Beyond that, Dooner & Co. must quickly get their financial house in order. To bring costs down, more staff cuts are coming, and redundant offices likely will be closed. Investors will also be watching to see how the company deals with nearly $578 million in debt that matures in December, 2003. While IPG hopes to reschedule the loans by mid-January, lenders could impose higher interest rates on any new loans, as well as restrictions on acquisitions, capital expenditures, and dividend payouts. Meantime, IPG's debt rating is hovering near junk.
The mishaps have also raised questions about whether Dooner's strategy to become a global-marketing supermarket is working.
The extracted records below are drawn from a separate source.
# C5-Branched dibasic acid metabolism - Rossellomorea marisflavi
KEGG pathway rmf00660
Organism: Rossellomorea marisflavi (Prokaryotes > Bacteria > Bacilli > Rossellomorea)
Class: Metabolism > Carbohydrate metabolism

[Isoleucine biosynthesis, pyruvate => 2-oxobutanoate (module M00535, partly present)]
(1) Pyruvate => (R)-2-Methylmalate. Reaction R07399. No gene of this genome is placed on this step.
(2) (R)-2-Methylmalate <=> 2-Methylmaleate. (R)-2-Methylmalate <=> 2-Methylmaleate + H2O (R03896, EC 4.2.1.35). Catalysed by 3-isopropylmalate/(R)-2-methylmalate dehydratase large subunit: leuC (D5E69_02670); 3-isopropylmalate/(R)-2-methylmalate dehydratase small subunit: leuD (D5E69_02675).
(3) 2-Methylmaleate <=> D-erythro-3-Methylmalate. 2-Methylmaleate + H2O <=> D-erythro-3-Methylmalate (R03898, EC 4.2.1.35). Catalysed by 3-isopropylmalate/(R)-2-methylmalate dehydratase large subunit: leuC; 3-isopropylmalate/(R)-2-methylmalate dehydratase small subunit: leuD.
(4) D-erythro-3-Methylmalate <=> 2-Oxobutanoate. 2-Oxobutanoate + CO2 + NADH + H+ <=> D-erythro-3-Methylmalate + NAD+ (R00994, EC 1.1.1.85). Catalysed by 3-isopropylmalate dehydrogenase: leuB (D5E69_02665).

[Further reactions]
- Pyruvate => (S)-2-Acetolactate. (S)-2-Acetolactate + CO2 <=> 2 Pyruvate (R00226, EC 2.2.1.6). Catalysed by acetolactate synthase I/II/III large subunit: ilvB (D5E69_02645); acetolactate synthase I/III small subunit: ilvN (D5E69_02650).
- L-threo-3-Methylaspartate <=> L-Glutamate (R00262, EC 5.4.99.1). Catalysed by methylaspartate mutase sigma subunit: D5E69_05120; methylaspartate mutase epsilon subunit: D5E69_05125.
- Itaconate <=> Itaconyl-CoA. ATP + Itaconate + CoA <=> ADP + Orthophosphate + Itaconyl-CoA (R02404, EC 6.2.1.5). Catalysed by succinyl-CoA synthetase alpha subunit: sucD (D5E69_10070); succinyl-CoA synthetase beta subunit: sucC (D5E69_10065).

For now, industry observers say it still makes sense because clients want a range of services on an international scale. The problem is that IPG has been unable to digest the acquisitions or squeeze out synergies. Moreover, like its rivals, IPG ventured into areas it didn't understand, including the money-losing London-based sports management agency, Octagon. If it doesn't get more adept at managing its many units soon, pressures to slim down will increase.
Dooner's job seems safe for now. IPG recently won some big new clients, including Bank of America. And investors don't entirely blame him. "Most of what he's dealing with are legacy issues," says Jackson. But if he doesn't start to rebuild his credibility--and the company's--soon, that could change, too.